Collect the lines of the entries where "transacylase" shows up.

[Opening Stored data section]

One subsystem of The Consensus Genome-Scale Metabolic Model of Yeast (hongzhonglu/digital_cell_course), a genome-scale metabolic model of Saccharomyces cerevisiae S288C: 22 reactions and 11 genes.

- acetyl-CoA + ATP + bicarbonate → ADP + H+ + malonyl-CoA + phosphate in the cytoplasm. acetyl-CoA carboxylase, reaction (EC 6.3.4.14), encoded by BPL1 and ACC1.
- acetyl-CoA + 21 H+ + 7 malonyl-CoA + 14 NADPH → 7 CO2 + 7 CoA + 7 H2O + 14 NADP(+) + palmitoyl-CoA in the cytoplasm. fatty-acyl-CoA synthase (n-C16:0CoA) (EC 2.3.1.86), encoded by FAS1 and FAS2. PMID 22345606.
- acetyl-CoA + 24 H+ + 8 malonyl-CoA + 16 NADPH → 8 CO2 + 8 CoA + 8 H2O + 16 NADP(+) + stearoyl-CoA in the cytoplasm. fatty-acyl-CoA synthase (n-C18:0CoA) (EC 2.3.1.86), encoded by FAS1 and FAS2. PMID 22345606.
- CoA + ATP + laurate ⇌ lauroyl-CoA + AMP + diphosphate in the endoplasmic reticulum membrane. fatty-acid--CoA ligase (dodecanoate), ER membrane (EC 6.2.1.3), encoded by FAA1. PMID 22345606.
- CoA + ATP + myristate ⇌ myristoyl-CoA + AMP + diphosphate in the endoplasmic reticulum membrane. fatty-acid--CoA ligase (tetradecanoate), ER membrane (EC 6.2.1.3), encoded by FAA4 or FAA1. PMID 22345606.
- CoA + ATP + palmitate ⇌ palmitoyl-CoA + AMP + diphosphate in the endoplasmic reticulum membrane. fatty-acid--CoA ligase (hexadecanoate), ER membrane (EC 6.2.1.3), encoded by FAA4 or FAA1. PMID 22345606.
- CoA + ATP + palmitoleate ⇌ palmitoleoyl-CoA(4-) + AMP + diphosphate in the endoplasmic reticulum membrane. fatty-acid--CoA ligase (hexadecenoate), ER membrane (EC 6.2.1.3), encoded by FAA4 or FAA1. PMID 22345606.
- CoA + ATP + stearate ⇌ stearoyl-CoA + AMP + diphosphate in the endoplasmic reticulum membrane. fatty-acid--CoA ligase (octadecanoate), ER membrane (EC 6.2.1.3), encoded by FAA4 or FAA1. PMID 22345606.
- CoA + ATP + oleate ⇌ oleoyl-CoA + AMP + diphosphate in the endoplasmic reticulum membrane. fatty-acid--CoA ligase (octadecenoate), ER membrane (EC 6.2.1.3), encoded by FAA4 or FAA1. PMID 22345606.
- CoA + ATP + laurate ⇌ diphosphate + AMP + lauroyl-CoA in the lipid particle. fatty-acid--CoA ligase (dodecanoate), lipid particle (EC 6.2.1.3), encoded by FAA1. PMID 22345606.
- CoA + ATP + myristate ⇌ diphosphate + AMP + myristoyl-CoA in the lipid particle. fatty-acid--CoA ligase (tetradecanoate), lipid particle (EC 6.2.1.3), encoded by FAA4 or FAA1. PMID 22345606.
- CoA + ATP + palmitate ⇌ diphosphate + AMP + palmitoyl-CoA in the lipid particle. fatty-acid--CoA ligase (hexadecanoate), lipid particle (EC 6.2.1.3), encoded by FAA4 or FAA1. PMID 22345606.
- CoA + ATP + palmitoleate ⇌ diphosphate + AMP + palmitoleoyl-CoA(4-) in the lipid particle. fatty-acid--CoA ligase (hexadecenoate), lipid particle (EC 6.2.1.3), encoded by FAA4 or FAA1. PMID 22345606.
- CoA + ATP + stearate ⇌ diphosphate + AMP + stearoyl-CoA in the lipid particle. fatty-acid--CoA ligase (octadecanoate), lipid particle (EC 6.2.1.3), encoded by FAA4 or FAA1. PMID 22345606.
- CoA + ATP + oleate ⇌ diphosphate + AMP + oleoyl-CoA in the lipid particle. fatty-acid--CoA ligase (octadecenoate), lipid particle (EC 6.2.1.3), encoded by FAA4 or FAA1. PMID 22345606.
- ATP + CoA + stearate ⇌ AMP + diphosphate + stearoyl-CoA in the peroxisome. fatty-acid--CoA ligase (octadecanoate), peroxisome (EC 6.2.1.3), encoded by FAA2. PMID 22345606.
- ATP + CoA + (9Z,12Z)-octadecadienoate → AMP + diphosphate + trans-2,cis-9-octadecadienoyl-CoA in the cytoplasm. long-chain-fatty-acid---CoA ligase (EC 6.2.1.3), encoded by FAA1 or FAA2 or FAA4 or FAA3. metabolites observed in metabolomics data (PR #156)
- acetyl-CoA + ACP1 ⇌ acetyl-ACP + CoA in the mitochondrion. acetyl-CoA ACP transacylase, encoded by ACP1. PMID 15387819.
- acetyl-ACP + carboxyacetyl-ACP + H+ → CO2 + ACP1 + acetoacetyl-ACP in the mitochondrion. B-ketoacyl-ACP synthase (acetoacetyl-ACP) (EC 2.3.1.41), encoded by CEM1 and ACP1. PMID 8412701.
- malonyl-CoA + ACP1 ⇌ carboxyacetyl-ACP + CoA in the mitochondrion. malonyl-CoA-ACP transacylase (EC 2.3.1.39), encoded by ACP1 and MCT1. PMID 15387819.
- carboxyacetyl-ACP + H+ + butanoyl-ACP → CO2 + ACP1 + 3-oxo-hexanoyl-ACP in the mitochondrion. B-ketoacyl-ACP synthase (3-oxo-hexanoyl-ACP) (EC 2.3.1.41), encoded by CEM1 and ACP1. PMID 8412701.
- carboxyacetyl-ACP + H+ + hexanoyl-ACP → CO2 + ACP1 + 3-oxo-octanoyl-ACP in the mitochondrion. B-ketoacyl-ACP synthase (3-oxo-octanoyl-ACP) (EC 2.3.1.41), encoded by CEM1 and ACP1. PMID 8412701.

Subsystem: Fatty acid biosynthesis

[Closing Stored data section]

Result of this task.
- acetyl-CoA + ACP1 ⇌ acetyl-ACP + CoA in the mitochondrion. acetyl-CoA ACP transacylase, encoded by ACP1. PMID 15387819.
- malonyl-CoA + ACP1 ⇌ carboxyacetyl-ACP + CoA in the mitochondrion. malonyl-CoA-ACP transacylase (EC 2.3.1.39), encoded by ACP1 and MCT1. PMID 15387819.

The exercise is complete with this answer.